Task item: Only an exact copy of the entries will serve as the answer.

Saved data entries
:::

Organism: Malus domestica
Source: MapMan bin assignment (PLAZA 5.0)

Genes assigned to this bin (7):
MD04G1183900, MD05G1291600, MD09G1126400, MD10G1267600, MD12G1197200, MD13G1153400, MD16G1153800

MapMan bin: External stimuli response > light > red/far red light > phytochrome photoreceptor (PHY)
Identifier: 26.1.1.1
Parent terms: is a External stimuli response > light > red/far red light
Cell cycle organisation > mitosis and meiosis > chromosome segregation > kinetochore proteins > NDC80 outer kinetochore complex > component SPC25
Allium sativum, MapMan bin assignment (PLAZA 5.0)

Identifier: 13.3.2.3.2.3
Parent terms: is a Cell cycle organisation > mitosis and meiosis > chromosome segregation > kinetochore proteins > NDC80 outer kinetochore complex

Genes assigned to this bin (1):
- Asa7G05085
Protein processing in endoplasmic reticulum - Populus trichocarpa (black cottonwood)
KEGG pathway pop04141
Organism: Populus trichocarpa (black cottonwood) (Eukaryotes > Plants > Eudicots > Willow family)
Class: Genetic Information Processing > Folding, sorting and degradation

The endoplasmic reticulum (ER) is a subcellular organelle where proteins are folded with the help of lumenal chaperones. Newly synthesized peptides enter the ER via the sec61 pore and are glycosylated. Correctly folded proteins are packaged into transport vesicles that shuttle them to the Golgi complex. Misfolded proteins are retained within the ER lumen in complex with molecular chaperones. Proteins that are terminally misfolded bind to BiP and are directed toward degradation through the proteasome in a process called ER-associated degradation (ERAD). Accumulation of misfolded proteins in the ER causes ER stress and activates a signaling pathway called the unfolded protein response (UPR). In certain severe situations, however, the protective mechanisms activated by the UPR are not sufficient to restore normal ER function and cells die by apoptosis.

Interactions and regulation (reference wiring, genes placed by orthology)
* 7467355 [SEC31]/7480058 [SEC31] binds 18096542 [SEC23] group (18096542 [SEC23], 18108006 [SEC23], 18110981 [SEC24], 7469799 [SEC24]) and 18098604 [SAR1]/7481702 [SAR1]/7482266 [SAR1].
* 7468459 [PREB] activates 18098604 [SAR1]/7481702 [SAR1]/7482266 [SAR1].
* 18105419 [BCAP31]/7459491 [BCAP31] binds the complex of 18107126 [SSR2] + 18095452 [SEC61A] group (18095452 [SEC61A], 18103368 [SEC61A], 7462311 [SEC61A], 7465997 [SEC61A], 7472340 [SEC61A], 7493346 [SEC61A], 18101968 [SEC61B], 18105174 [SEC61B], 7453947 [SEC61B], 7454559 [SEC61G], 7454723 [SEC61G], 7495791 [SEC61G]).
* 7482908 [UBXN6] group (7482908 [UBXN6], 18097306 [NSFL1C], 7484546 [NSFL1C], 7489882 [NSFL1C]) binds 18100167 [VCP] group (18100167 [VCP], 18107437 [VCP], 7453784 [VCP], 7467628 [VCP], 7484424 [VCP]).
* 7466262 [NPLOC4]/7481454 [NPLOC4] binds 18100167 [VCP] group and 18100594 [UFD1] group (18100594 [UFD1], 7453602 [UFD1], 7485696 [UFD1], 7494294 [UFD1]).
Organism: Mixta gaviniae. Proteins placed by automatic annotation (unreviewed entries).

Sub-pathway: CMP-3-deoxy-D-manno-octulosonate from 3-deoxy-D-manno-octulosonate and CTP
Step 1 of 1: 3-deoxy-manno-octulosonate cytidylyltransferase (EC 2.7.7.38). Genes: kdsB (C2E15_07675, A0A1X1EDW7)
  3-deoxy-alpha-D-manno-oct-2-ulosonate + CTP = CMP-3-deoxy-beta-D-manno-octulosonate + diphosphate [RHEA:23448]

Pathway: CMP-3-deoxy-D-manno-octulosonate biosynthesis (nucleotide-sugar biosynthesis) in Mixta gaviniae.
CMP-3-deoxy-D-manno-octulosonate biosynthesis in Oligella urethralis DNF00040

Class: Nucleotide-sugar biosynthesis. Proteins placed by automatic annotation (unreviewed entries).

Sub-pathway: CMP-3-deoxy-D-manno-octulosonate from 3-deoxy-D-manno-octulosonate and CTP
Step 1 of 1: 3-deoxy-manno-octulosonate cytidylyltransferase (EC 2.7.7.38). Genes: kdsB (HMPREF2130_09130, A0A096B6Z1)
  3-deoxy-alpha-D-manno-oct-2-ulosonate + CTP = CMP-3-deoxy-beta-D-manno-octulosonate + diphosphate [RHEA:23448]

:::

Expected output:
Organism: Malus domestica
Source: MapMan bin assignment (PLAZA 5.0)

Genes assigned to this bin (7):
MD04G1183900, MD05G1291600, MD09G1126400, MD10G1267600, MD12G1197200, MD13G1153400, MD16G1153800

MapMan bin: External stimuli response > light > red/far red light > phytochrome photoreceptor (PHY)
Identifier: 26.1.1.1
Parent terms: is a External stimuli response > light > red/far red light
Cell cycle organisation > mitosis and meiosis > chromosome segregation > kinetochore proteins > NDC80 outer kinetochore complex > component SPC25
Allium sativum, MapMan bin assignment (PLAZA 5.0)

Identifier: 13.3.2.3.2.3
Parent terms: is a Cell cycle organisation > mitosis and meiosis > chromosome segregation > kinetochore proteins > NDC80 outer kinetochore complex

Genes assigned to this bin (1):
- Asa7G05085
Protein processing in endoplasmic reticulum - Populus trichocarpa (black cottonwood)
KEGG pathway pop04141
Organism: Populus trichocarpa (black cottonwood) (Eukaryotes > Plants > Eudicots > Willow family)
Class: Genetic Information Processing > Folding, sorting and degradation

The endoplasmic reticulum (ER) is a subcellular organelle where proteins are folded with the help of lumenal chaperones. Newly synthesized peptides enter the ER via the sec61 pore and are glycosylated. Correctly folded proteins are packaged into transport vesicles that shuttle them to the Golgi complex. Misfolded proteins are retained within the ER lumen in complex with molecular chaperones. Proteins that are terminally misfolded bind to BiP and are directed toward degradation through the proteasome in a process called ER-associated degradation (ERAD). Accumulation of misfolded proteins in the ER causes ER stress and activates a signaling pathway called the unfolded protein response (UPR). In certain severe situations, however, the protective mechanisms activated by the UPR are not sufficient to restore normal ER function and cells die by apoptosis.

Interactions and regulation (reference wiring, genes placed by orthology)
* 7467355 [SEC31]/7480058 [SEC31] binds 18096542 [SEC23] group (18096542 [SEC23], 18108006 [SEC23], 18110981 [SEC24], 7469799 [SEC24]) and 18098604 [SAR1]/7481702 [SAR1]/7482266 [SAR1].
* 7468459 [PREB] activates 18098604 [SAR1]/7481702 [SAR1]/7482266 [SAR1].
* 18105419 [BCAP31]/7459491 [BCAP31] binds the complex of 18107126 [SSR2] + 18095452 [SEC61A] group (18095452 [SEC61A], 18103368 [SEC61A], 7462311 [SEC61A], 7465997 [SEC61A], 7472340 [SEC61A], 7493346 [SEC61A], 18101968 [SEC61B], 18105174 [SEC61B], 7453947 [SEC61B], 7454559 [SEC61G], 7454723 [SEC61G], 7495791 [SEC61G]).
* 7482908 [UBXN6] group (7482908 [UBXN6], 18097306 [NSFL1C], 7484546 [NSFL1C], 7489882 [NSFL1C]) binds 18100167 [VCP] group (18100167 [VCP], 18107437 [VCP], 7453784 [VCP], 7467628 [VCP], 7484424 [VCP]).
* 7466262 [NPLOC4]/7481454 [NPLOC4] binds 18100167 [VCP] group and 18100594 [UFD1] group (18100594 [UFD1], 7453602 [UFD1], 7485696 [UFD1], 7494294 [UFD1]).
Organism: Mixta gaviniae. Proteins placed by automatic annotation (unreviewed entries).

Sub-pathway: CMP-3-deoxy-D-manno-octulosonate from 3-deoxy-D-manno-octulosonate and CTP
Step 1 of 1: 3-deoxy-manno-octulosonate cytidylyltransferase (EC 2.7.7.38). Genes: kdsB (C2E15_07675, A0A1X1EDW7)
  3-deoxy-alpha-D-manno-oct-2-ulosonate + CTP = CMP-3-deoxy-beta-D-manno-octulosonate + diphosphate [RHEA:23448]

Pathway: CMP-3-deoxy-D-manno-octulosonate biosynthesis (nucleotide-sugar biosynthesis) in Mixta gaviniae.
CMP-3-deoxy-D-manno-octulosonate biosynthesis in Oligella urethralis DNF00040

Class: Nucleotide-sugar biosynthesis. Proteins placed by automatic annotation (unreviewed entries).

Sub-pathway: CMP-3-deoxy-D-manno-octulosonate from 3-deoxy-D-manno-octulosonate and CTP
Step 1 of 1: 3-deoxy-manno-octulosonate cytidylyltransferase (EC 2.7.7.38). Genes: kdsB (HMPREF2130_09130, A0A096B6Z1)
  3-deoxy-alpha-D-manno-oct-2-ulosonate + CTP = CMP-3-deoxy-beta-D-manno-octulosonate + diphosphate [RHEA:23448]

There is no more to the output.